I looked at the floor. “Teen home.”
Then she let me have it. “I’m disappointed in you, Jackie. I thought you understood—the work here is important, important enough for you and me to make sacrifices. I expected better from you.”
Every word was a knife in my chest. I could hardly breathe. I sniffed, trying hard to hold back tears. My stupid temper. I’d had an opportunity for a fresh start in a new place, and already I’d torpedoed my chances.
Paula sat on the chair arm and put her hand on my shoulder. “We can’t go back, Jackie. This is where we work now. This is where we live. I went out on a limb to make sure you could be here with me, but if you cause problems, you won’t be able to stay. Understand?”

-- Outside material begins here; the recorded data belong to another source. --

MAG4 (Sahak212/metabolic_models): pyruvate fermentation to ethanol III
Organism: an organism or community that the file does not name
18 reactions and 4 genes.

1. Glycerol:NAD+ oxidoreductase (rxn00763_c0), EC 1.1.1.1
   NAD + Glycerol <-> H+ + NADH + D-Glyceraldehyde  (cytosol)
   Genes: contig_2_268460_271009
   KEGG R01036; MetaNetX MNXR95709

2. butanal:NAD+ oxidoreductase (CoA-acylating) (rxn00869_c0), EC 1.2.1.57
   NAD + CoA + Butanal <-> H+ + NADH + Butyryl-CoA  (cytosol)
   Genes: contig_2_268460_271009
   KEGG R01172; MetaNetX MNXR96320

3. Retinol:NAD+ oxidoreductase (rxn01530_c0), EC 1.1.1.1
   NAD + Retinol <-> H+ + NADH + Retinal  (cytosol)
   Genes: contig_2_268460_271009
   KEGG R02124; MetaNetX MNXR103439

4. Propane-1,3-diol:NAD+ 1-oxidoreductase (rxn01710_c0), EC 1.1.1.1
   H+ + NADH + Propanal <-> NAD + Optal  (cytosol)
   Genes: contig_2_268460_271009 or contig_3_37497_36343 or contig_4_1163047_1161917
   KEGG R02377; MetaNetX MNXR95727

5. Phenylethylalcohol:NAD+ oxidoreductase (rxn01902_c0), EC 1.1.1.1
   NAD + 2-phenylethanol <-> H+ + NADH + alpha-Tolualdehyde  (cytosol)
   Genes: contig_2_268460_271009
   KEGG R02611; MetaNetX MNXR95722

6. 4-Hydroxyphenylethanol:NAD+ oxidoreductase (rxn02996_c0), EC 1.1.1.1
   NAD + Tyrosol <-> H+ + NADH + 4-Hydroxyphenylacetaldehyde  (cytosol)
   Genes: contig_2_268460_271009
   KEGG R04304; MetaNetX MNXR108795

7. rxn03282 (rxn03282_c0), EC 1.1.1.1
   NAD + 5beta-Cholestane-3alpha,7alpha,26-triol <-> H+ + NADH + 3alpha,7alpha-Dihydroxy-5beta-cholestan-26-al  (cytosol)
   Genes: contig_2_268460_271009
   KEGG R04805; MetaNetX MNXR109129

8. 3,4-Dihydroxyphenylethyleneglycol:NAD+ oxidoreductase (rxn03333_c0), EC 1.1.1.1
   NAD + 3,4-Dihydroxyphenylethyleneglycol <-> H+ + NADH + 3,4-Dihydroxymandelaldehyde  (cytosol)
   Genes: contig_2_268460_271009
   KEGG R04880; MetaNetX MNXR94833

9. 3-Methylbutanol:NAD(P) oxidoreductase (rxn03955_c0), EC 1.1.1.1
   NAD + Isoamyl alcohol <-> H+ + NADH + 3-Methylbutanal  (cytosol)
   Genes: contig_2_268460_271009
   MetaNetX MNXR95720

10. 1-hydroxymethylnaphthalene:NAD+ oxidoreductase (rxn04726_c0), EC 1.1.1.1
   NAD + 1-Naphthalenemethanol <-> H+ + NADH + 1-Naphthaldehyde  (cytosol)
   Genes: contig_2_268460_271009
   KEGG R06917; MetaNetX MNXR110642

11. (2-naphthyl)methanol:NAD+ oxidoreductase (rxn04736_c0), EC 1.1.1.1
   NAD + (2-Naphthyl)methanol <-> H+ + NADH + 2-Naphthaldehyde  (cytosol)
   Genes: contig_2_268460_271009
   KEGG R06927; MetaNetX MNXR110652

12. Trichloroethanol:NAD+ oxidoreductase (rxn04908_c0), EC 1.1.1.1
   H+ + NADH + Chloral hydrate -> H2O + NAD + Trichloroethanol  (cytosol)
   Genes: contig_2_268460_271009
   KEGG R07105; MetaNetX MNXR110813

13. pyruvate ferredoxin oxidoreductase (rxn05938_c0), EC 1.2.7.1
   Pyruvate + CoA + 2 Oxidizedferredoxin -> H+ + CO2 + Acetyl-CoA + 2 Reducedferredoxin  (cytosol)
   Genes: contig_2_689810_693310

14. alcophosphamide:NAD+ oxidoreductase (rxn11809_c0), EC 1.1.1.1
   H+ + NADH + Aldophosphamide <-> NAD + Alcophosphamide  (cytosol)
   Genes: contig_2_268460_271009
   KEGG R08281; MetaNetX MNXR111836

15. 2-phenyl-1,3-propanediol monocarbamate:NAD+ oxidoreductase (rxn11834_c0), EC 1.1.1.1
   NAD + 2-Phenyl-1,3-propanediol monocarbamate <-> H+ + NADH + 3-Carbamoyl-2-phenylpropionaldehyde  (cytosol)
   Genes: contig_2_268460_271009
   KEGG R08306; MetaNetX MNXR111858

16. 4-hydroxy-5-phenyltetrahydro-1,3-oxazin-2-one:NAD+ oxidoreductase (rxn11838_c0), EC 1.1.1.1
   NAD + 4-Hydroxy-5-phenyltetrahydro-1,3-oxazin-2-one <-> H+ + NADH + 5-Phenyl-1,3-oxazinane-2,4-dione  (cytosol)
   Genes: contig_2_268460_271009
   KEGG R08310; MetaNetX MNXR111862

17. trans-3-Chloro-2-propene-1-ol:NAD+ oxidoreductase (rxn14054_c0), EC 1.1.1.1
   NAD + trans-3-Chloro-2-propene-1-ol <-> H+ + NADH + 3-Chloroallyl aldehyde  (cytosol)
   Genes: contig_2_268460_271009
   KEGG R05233; MetaNetX MNXR109409

18. cis-3-Chloro-2-propene-1-ol:NAD+ oxidoreductase (rxn14089_c0), EC 1.1.1.1
   NAD + cis-3-Chloro-2-propene-1-ol <-> H+ + NADH + cis-3-Chloroallyl aldehyde  (cytosol)
   Genes: contig_2_268460_271009
   KEGG R05234; MetaNetX MNXR109410
beta-D-Glucose <=> beta-D-Glucose 6-phosphate. ATP + beta-D-Glucose <=> ADP + beta-D-Glucose 6-phosphate (R01600, EC 2.7.1.2). Catalysed by glucokinase: glk.
CMP <=> Cytidine. CMP + H2O <=> Cytidine + Orthophosphate (R00511, EC 3.1.3.5). Catalysed by 5'/3'-nucleotidase: surE.
CDP <=> CMP. ATP + CMP <=> ADP + CDP (R00512, EC 2.7.4.25). Catalysed by CMP/dCMP kinase: cmk (L0Y14_06750).
dCTP <=> dUTP. dCTP + H2O <=> dUTP + Ammonia (R02325, EC 3.5.4.13). Catalysed by dCTP deaminase: dcd (L0Y14_03255).
dUDP <=> dUMP. ATP + dUMP <=> ADP + dUDP (R02098, EC 2.7.4.9). Catalysed by dTMP kinase: tmk.
Glutaconyl-1-CoA <=> Crotonoyl-CoA. Glutaconyl-1-CoA <=> Crotonoyl-CoA + CO2 (R03028, EC 1.3.8.6, 7.2.4.5). Catalysed by carboxybiotin decarboxylase: L0Y14_07295.
L-Serine <=> 5,10-Methylenetetrahydromethanopterin. L-Serine + 5,6,7,8-Tetrahydromethanopterin <=> 5,10-Methylenetetrahydromethanopterin + Glycine + H2O (R09099, EC 2.1.2.1). Catalysed by glycine hydroxymethyltransferase: L0Y14_08700.
Chitobiose <=> N-Acetyl-D-glucosamine. Chitobiose + H2O <=> 2 N-Acetyl-D-glucosamine (R00022, EC 3.2.1.52). Catalysed by beta-N-acetylhexosaminidase: nagZ (L0Y14_07960).
Uroporphyrinogen I <=> Coproporphyrinogen I. Uroporphyrinogen I <=> Coproporphyrinogen I + 4 CO2 (R04972, EC 4.1.1.37). Catalysed by uroporphyrinogen decarboxylase: hemE.
Hydroxyproline <=> L-1-Pyrroline-3-hydroxy-5-carboxylate. Hydroxyproline + NAD+ <=> L-1-Pyrroline-3-hydroxy-5-carboxylate + NADH + H+ (R03291, EC 1.5.1.2). Catalysed by pyrroline-5-carboxylate reductase: proC.
Hydroxyproline <=> L-1-Pyrroline-3-hydroxy-5-carboxylate. Hydroxyproline + NADP+ <=> L-1-Pyrroline-3-hydroxy-5-carboxylate + NADPH + H+ (R03293, EC 1.5.1.2). Catalysed by pyrroline-5-carboxylate reductase: proC.
alpha-D-Ribose 1-phosphate <=> D-Ribose 5-phosphate (R01057, EC 5.4.2.2). Catalysed by phosphoglucomutase: L0Y14_12605.
UMP <=> Uridine. UMP + H2O <=> Uridine + Orthophosphate (R00963, EC 3.1.3.5). Catalysed by 5'/3'-nucleotidase: surE.
UMP <=> Uracil. UMP + Diphosphate <=> Uracil + 5-Phospho-alpha-D-ribose 1-diphosphate (R00966, EC 2.4.2.9). Catalysed by pyrimidine operon attenuation protein / uracil phosphoribosyltransferase: pyrR (L0Y14_03045).
Thiamin diphosphate <=> Thiamin monophosphate. Thiamin diphosphate + H2O <=> Thiamin monophosphate + Orthophosphate (R00615, EC 3.6.1.-). Catalysed by ribosome biogenesis GTPase / thiamine phosphate phosphatase: rsgA.
Menaquinone <=> Menaquinol. Menaquinone + H+ + NADH <=> Menaquinol + NAD+ (R02964, EC 1.6.5.2). Catalysed by NAD(P)H dehydrogenase (quinone): wrbA (L0Y14_03290).
2-Polyprenyl-6-methoxyphenol <=> 2-Polyprenyl-6-methoxy-1,4-benzoquinone. 2-Polyprenyl-6-methoxyphenol + Oxygen <=> 2-Polyprenyl-6-methoxy-1,4-benzoquinone + H2O (R08773, EC 1.14.13.-). Catalysed by 2-octaprenyl-6-methoxyphenol hydroxylase: ubiH.
2-Polyprenyl-6-methoxy-1,4-benzoquinone <=> 2-Polyprenyl-3-methyl-6-methoxy-1,4-benzoquinone. 2-Polyprenyl-6-methoxy-1,4-benzoquinone + S-Adenosyl-L-methionine <=> 2-Polyprenyl-3-methyl-6-methoxy-1,4-benzoquinone + S-Adenosyl-L-homocysteine (R08774). Catalysed by demethylmenaquinone methyltransferase / 2-methoxy-6-polyprenyl-1,4-benzoquinol methylase: ubiE.
2-Polyprenyl-3-methyl-6-methoxy-1,4-benzoquinone <=> 2-Polyprenyl-3-methyl-5-hydroxy-6-methoxy-1,4-benzoquinone. 2-Polyprenyl-3-methyl-6-methoxy-1,4-benzoquinone + Reduced acceptor + Oxygen <=> 2-Polyprenyl-3-methyl-5-hydroxy-6-methoxy-1,4-benzoquinone + Acceptor + H2O (R08775, EC 1.14.13.-). Catalysed by 3-demethoxyubiquinol 3-hydroxylase: coq7.
meso-2,6-Diaminoheptanedioate <=> UDP-N-acetylmuramoyl-L-alanyl-gamma-D-glutamyl-meso-2,6-diaminopimelate. ATP + UDP-N-acetylmuramoyl-L-alanyl-D-glutamate + meso-2,6-Diaminoheptanedioate <=> ADP + Orthophosphate + UDP-N-acetylmuramoyl-L-alanyl-gamma-D-glutamyl-meso-2,6-diaminopimelate (R02788, EC 6.3.2.13). Catalysed by UDP-N-acetylmuramoyl-L-alanyl-D-glutamate--2,6-diaminopimelate ligase: L0Y14_04210.
UDP-N-acetylmuramoyl-L-alanyl-gamma-D-glutamyl-meso-2,6-diaminopimelate <=> UDP-N-acetylmuramoyl-L-alanyl-D-glutamyl-6-carboxy-L-lysyl-D-alanyl-D-alanine. ATP + UDP-N-acetylmuramoyl-L-alanyl-gamma-D-glutamyl-meso-2,6-diaminopimelate + D-Alanyl-D-alanine <=> ADP + Orthophosphate + UDP-N-acetylmuramoyl-L-alanyl-D-glutamyl-6-carboxy-L-lysyl-D-alanyl-D-alanine (R04617, EC 6.3.2.10). Catalysed by UDP-N-acetylmuramoyl-tripeptide--D-alanyl-D-alanine ligase: L0Y14_04215.
UDP-N-acetylmuramoyl-L-alanyl-D-glutamyl-6-carboxy-L-lysyl-D-alanyl-D-alanine <=> Undecaprenyl-diphospho-N-acetylmuramoyl-L-alanyl-D-glutamyl-meso-2,6-diaminopimeloyl-D-alanyl-D-alanine. UDP-N-acetylmuramoyl-L-alanyl-D-glutamyl-6-carboxy-L-lysyl-D-alanyl-D-alanine + di-trans,poly-cis-Undecaprenyl phosphate <=> UMP + Undecaprenyl-diphospho-N-acetylmuramoyl-L-alanyl-D-glutamyl-meso-2,6-diaminopimeloyl-D-alanyl-D-alanine (R05630, EC 2.7.8.13). Catalysed by phospho-N-acetylmuramoyl-pentapeptide-transferase: mraY (L0Y14_04220).
Undecaprenyl-diphospho-N-acetylmuramoyl-L-alanyl-D-glutamyl-meso-2,6-diaminopimeloyl-D-alanyl-D-alanine <=> Undecaprenyl-diphospho-N-acetylmuramoyl-(N-acetylglucosamine)-L-alanyl-D-glutamyl-meso-2,6-diaminopimeloyl-D-alanyl-D-alanine. Undecaprenyl-diphospho-N-acetylmuramoyl-L-alanyl-D-glutamyl-meso-2,6-diaminopimeloyl-D-alanyl-D-alanine + UDP-N-acetyl-alpha-D-glucosamine <=> Undecaprenyl-diphospho-N-acetylmuramoyl-(N-acetylglucosamine)-L-alanyl-D-glutamyl-meso-2,6-diaminopimeloyl-D-alanyl-D-alanine + UDP (R05032, EC 2.4.1.227). Catalysed by UDP-N-acetylglucosamine--N-acetylmuramyl-(pentapeptide) pyrophosphoryl-undecaprenol N-acetylglucosamine transferase: murG (L0Y14_04235).
O-Succinyl-L-homoserine <=> L-Homocysteine. O-Succinyl-L-homoserine + Hydrogen sulfide <=> L-Homocysteine + Succinate (R01288, EC 2.5.1.-). Catalysed by O-succinylhomoserine sulfhydrylase: L0Y14_10170.
Nicotinate D-ribonucleotide <=> Nicotinate D-ribonucleoside. Nicotinate D-ribonucleotide + H2O <=> Nicotinate D-ribonucleoside + Orthophosphate (R03346, EC 3.1.3.5). Catalysed by 5'/3'-nucleotidase: surE.
NAD+ <=> NADP+. ATP + NAD+ <=> ADP + NADP+ (R00104, EC 2.7.1.23). Catalysed by NAD+ kinase: L0Y14_11235.
NAD+ <=> NADP+. NADPH + NAD+ + H+ <=> NADP+ + NADH + H+ (R13176, EC 7.1.1.1). Catalysed by proton-translocating NAD(P)+ transhydrogenase subunit alpha: L0Y14_10030, L0Y14_10035, L0Y14_12020; proton-translocating NAD(P)+ transhydrogenase subunit beta: L0Y14_10025, pntB (L0Y14_12025).
dGDP <=> dGTP. dGTP + Pyruvate <=> dGDP + Phosphoenolpyruvate (R01858, EC 2.7.1.40). Catalysed by pyruvate kinase: pyk.
dGDP <=> dGMP. ATP + dGMP <=> ADP + dGDP (R02090, EC 2.7.4.8). Catalysed by guanylate kinase: gmk.
dCDP <=> dCMP. ATP + dCMP <=> ADP + dCDP (R01665, EC 2.7.4.25). Catalysed by CMP/dCMP kinase: cmk.
L-Alanine <=> Pyruvate. L-Alanine + NAD+ + H2O <=> Pyruvate + Ammonia + NADH + H+ (R00396, EC 1.4.1.1). Catalysed by alanine dehydrogenase: ald (L0Y14_08150).
L-Alanine <=> D-Alanine (R00401, EC 5.1.1.1). Catalysed by alanine racemase: alr (L0Y14_11045).
Indole <=> L-Tryptophan. L-Serine + Indole <=> L-Tryptophan + H2O (R00674, EC 4.2.1.20). Catalysed by tryptophan synthase alpha chain: trpA; tryptophan synthase beta chain: trpB; tryptophan synthase beta chain: L0Y14_03870.
Thymidine <=> dTMP. dTMP + H2O <=> Thymidine + Orthophosphate (R01569, EC 3.1.3.5). Catalysed by 5'/3'-nucleotidase: surE.
7,8-Diaminononanoate <=> 8-Amino-7-(carboxyamino)nonanoate. 7,8-Diaminononanoate + CO2 <=> 8-Amino-7-(carboxyamino)nonanoate (R12933, EC 6.3.3.3). Catalysed by dethiobiotin synthetase: bioD.
3-Hydroxypimeloyl-CoA <=> 3-Oxopimeloyl-CoA. 3-Hydroxypimeloyl-CoA + NAD+ <=> 3-Oxopimeloyl-CoA + NADH + H+ (R05305, EC 1.1.1.35). Catalysed by 3-hydroxyacyl-CoA dehydrogenase / enoyl-CoA hydratase / 3-hydroxybutyryl-CoA epimerase: L0Y14_07375.
Biotin <=> Biotinyl-5'-AMP. ATP + Biotin <=> Diphosphate + Biotinyl-5'-AMP (R01074, EC 6.3.4.15). Catalysed by BirA family transcriptional regulator, biotin operon repressor / biotin---[acetyl-CoA-carboxylase] ligase: birA (L0Y14_14565).
Biotinyl-5'-AMP <=> Holo-[carboxylase]. Biotinyl-5'-AMP + Apo-[carboxylase] <=> AMP + Holo-[carboxylase] (R05145, EC 6.3.4.15). Catalysed by BirA family transcriptional regulator, biotin operon repressor / biotin---[acetyl-CoA-carboxylase] ligase: birA.
HCO3- <=> CO2. HCO3- + H+ <=> CO2 + H2O (R10092, EC 4.2.1.1). Catalysed by carbonic anhydrase: can (L0Y14_09435); carbonic anhydrase: L0Y14_09445.
Maltose <=> D-Glucose. Amylose + n D-Glucose <=> n Maltose (R05196, EC 2.4.1.25). Catalysed by 4-alpha-glucanotransferase: malQ.
S-Adenosyl-L-homocysteine <=> S-Inosyl-L-homocysteine. S-Adenosyl-L-homocysteine + H2O <=> S-Inosyl-L-homocysteine + Ammonia (R00193, EC 3.5.4.28). Catalysed by 5-methylthioadenosine/S-adenosylhomocysteine deaminase: L0Y14_06705.
4a-Hydroxytetrahydrobiopterin <=> Dihydrobiopterin. 4a-Hydroxytetrahydrobiopterin <=> Dihydrobiopterin + H2O (R04734, EC 4.2.1.96). Catalysed by 4a-hydroxytetrahydrobiopterin dehydratase: L0Y14_00910.
Tetrahydrobiopterin <=> 7,8-Dihydrobiopterin. Tetrahydrobiopterin + NADP+ <=> 7,8-Dihydrobiopterin + NADPH + H+ (R11765, EC 1.5.1.3). Catalysed by dihydrofolate reductase: folA.
O-Acetyl-L-serine <=> S-Sulfo-L-cysteine. O-Acetyl-L-serine + Thiosulfate <=> S-Sulfo-L-cysteine + Acetate (R03132, EC 2.5.1.144). Catalysed by S-sulfo-L-cysteine synthase (O-acetyl-L-serine-dependent): cysM (L0Y14_08010).
Reduced FMN <=> Prenylated FMNH2. Dimethylallyl phosphate + Reduced FMN <=> Prenylated FMNH2 + Orthophosphate (R11225, EC 2.5.1.129). Catalysed by flavin prenyltransferase: L0Y14_14720.
Methylamine <=> N-Methyl-L-glutamate. Methylamine + L-Glutamate <=> Ammonia + N-Methyl-L-glutamate (R01586, EC 2.1.1.21). Catalysed by methylamine---glutamate N-methyltransferase subunit C: L0Y14_01415.
Molybdoenzyme molybdenum cofactor <=> Guanylyl molybdenum cofactor. Molybdoenzyme molybdenum cofactor + GTP <=> Guanylyl molybdenum cofactor + Diphosphate (R11581, EC 2.7.7.77). Catalysed by molybdenum cofactor guanylyltransferase: mobA (L0Y14_08360).
Propanoate <=> Propanoyl-CoA. ATP + Propanoate + CoA <=> AMP + Diphosphate + Propanoyl-CoA (R00925, EC 6.2.1.1). Catalysed by acetyl-CoA synthetase: acs.
D-Tagatose 6-phosphate <=> D-Tagatose 1,6-bisphosphate. D-Tagatose 6-phosphate + ATP <=> D-Tagatose 1,6-bisphosphate + ADP (R03236, EC 2.7.1.11). Catalysed by ATP-dependent phosphofructokinase / diphosphate-dependent phosphofructokinase: L0Y14_00475.
N-Methylhydantoin <=> N-Carbamoylsarcosine. ATP + N-Methylhydantoin + 2 H2O <=> ADP + Orthophosphate + N-Carbamoylsarcosine (R03187, EC 3.5.2.14). Catalysed by N-methylhydantoinase B: L0Y14_13110.
L-Glutamate 5-semialdehyde <=> L-Glutamate. L-Glutamate 5-semialdehyde + NAD+ + H2O <=> L-Glutamate + NADH + H+ (R00245, EC 1.2.1.88). Catalysed by RHH-type transcriptional regulator, proline utilization regulon repressor / proline dehydrogenase / delta 1-pyrroline-5-carboxylate dehydrogenase: pruA.
ATP biosynthesis in an organism or community that the file does not name
Subsystem of filtered-Reactions.tbl (DriesClose/Validation-PaRMMoSaHN), a genome-scale metabolic model of an organism or community that the file does not name. It holds 3 reactions and 16 genes.

reaction | equation | compartment | EC | gene rule | PMID
ATP phosphohydrolase (protein-secreting) | H2O + ATP => Phosphate + H+ + ADP | cytosol | 7.1.2.2, 3.6.3.14 | (MAHDIM_10025 and MAHDIM_10035) or MAHDIM_01930 or MAHDIM_01935 or MAHDIM_02195 or MAHDIM_02200 or MAHDIM_04295 or MAHDIM_04320 or MAHDIM_05785 or MAHDIM_05940 or MAHDIM_07255 or MAHDIM_07260 or MAHDIM_09680 or MAHDIM_09685 or MAHDIM_10005 or MAHDIM_10190 | -
F(1)-ATPase | Phosphate [cytosol] + ADP [cytosol] + 4 H+ [extracellular space] => H2O [cytosol] + 3 H+ [cytosol] + ATP [cytosol] | several | 7.1.2.2, 3.6.3.14 | MAHDIM_10025 and MAHDIM_10035 | -
ATP synthase (three protons for one ATP) | H2O [cytosol] + 2 H+ [cytosol] + ATP [cytosol] => Phosphate [cytosol] + ADP [cytosol] + 3 H+ [extracellular space] | several | 7.1.2.2, 3.6.3.14 | MAHDIM_10025 and MAHDIM_10035 | -
blankName (saracardoso/Metabolic_Models): Steroid metabolism
Organism: Homo sapiens
73 reactions and 92 genes.

1. MAR01644, EC 4.2.1.107
   3alpha,7alpha,12alpha-trihydroxy-5beta-cholest-24-enoyl-CoA + H2O => (24R,25R)3alpha,7alpha,12alpha,24-tetrahydroxy-5beta-cholestanoyl-CoA  (mitochondria)
   Genes: ACAA1 and EHHADH and HSD17B4
   Evidence: PMID 10709654

2. MAR01651, EC 1.1.1.35, 1.1.1.211
   (24R,25R)3alpha,7alpha,12alpha,24-tetrahydroxy-5beta-cholestanoyl-CoA + NAD+ <=> 3alpha,7alpha,12alpha-trihydroxy-5beta-24-oxocholestanoyl-CoA + H+ + NADH  (mitochondria)
   Genes: HSD17B10 and HADHA and HADH
   Evidence: PMID 10709654

3. MAR01920, EC 3.1.6.2
   cholesterol-sulfate + H2O => cholesterol + H+ + sulfate  (cytosol)
   Genes: STS
   Evidence: PMID 1606923, 10049998 Closed in the default model.

4. MAR01924
   cholesterol + STAR => cholesterol-STAR  (cytosol)
   Genes: STARD7 or STARD8 or STARD13 or STAR or STARD9 or STARD4 or STARD5 or STARD6 or STARD10
   Evidence: PMID 15897605 Closed in the default model.

5. MAR01926
   cholesterol-STAR => cholesterol + STAR  (mitochondria)
   Evidence: PMID 16973755 Closed in the default model.

6. MAR01927, EC 1.14.13.-
   cholesterol + H+ + NADPH + O2 => 22beta-hydroxycholesterol + H2O + NADP+  (mitochondria)
   Genes: COQ6 or CYP2E1 or CYP4V2
   Evidence: PMID 9578606, 3024157 Closed in the default model.

7. MAR01928, EC 1.14.15.16
   22beta-hydroxycholesterol + H+ + NADPH + O2 => 20alpha,22beta dihydroxycholesterol + H2O + NADP+  (mitochondria)
   Genes: CYP11A1
   Evidence: PMID 3024157, 9578606 Closed in the default model.

8. MAR01929, EC 1.14.15.16
   20alpha,22beta dihydroxycholesterol + H+ + NADPH + O2 => 2 H2O + isocaproic-aldehyde + NADP+ + pregnenolone  (mitochondria)
   Genes: CYP11A1
   Evidence: PMID 9578606, 3024157 Closed in the default model.

9. MAR07935, EC 1.14.15.6
   cholesterol + H+ + NADPH + 2 O2 => 2 H2O + isocaproic-aldehyde + NADP+ + pregnenolone  (mitochondria)
   Genes: CYP11A1

10. Formation of 21-hydroxypregnenolone, EC 1.14.99.10
   H+ + NADPH + O2 + pregnenolone => 21-hydroxypregnenolone + H2O + NADP+  (cytosol)
   Genes: CYP21A2 Closed in the default model.

11. Formation of 11-deoxycorticosterone, EC 1.1.1.145, 5.3.3.1
   21-hydroxypregnenolone + NAD+ => 11-deoxycorticosterone + H+ + NADH  (cytosol)
   Genes: HSD3B1 or HSD3B2 Closed in the default model.

12. MAR01948, EC 1.14.99.10
   17alpha-hydroxypregnenolone + H+ + NADPH + O2 => 17alpha,21-dihydroxypregnenolone + H2O + NADP+  (cytosol)
   Genes: CYP21A2 Closed in the default model.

I nodded, miserable. “What should I do?”
“Right now, the people here are wondering if you’re responsible enough to be trusted with Molly or the children. What do you think you should do?”
I knew the answer to that. “Apologize, shut up, and do my job.”
She grinned. “Damn straight. I suggest a penitent attitude toward Bert, even though he was in the wrong. As for making up with Chubb and Reyna, that’s on you.”
She hugged me. “I know it’s hard to make friends. You try so hard not to need anybody. Keep in mind that sometimes, if you want to make a friend, you have to be willing to ask for help.”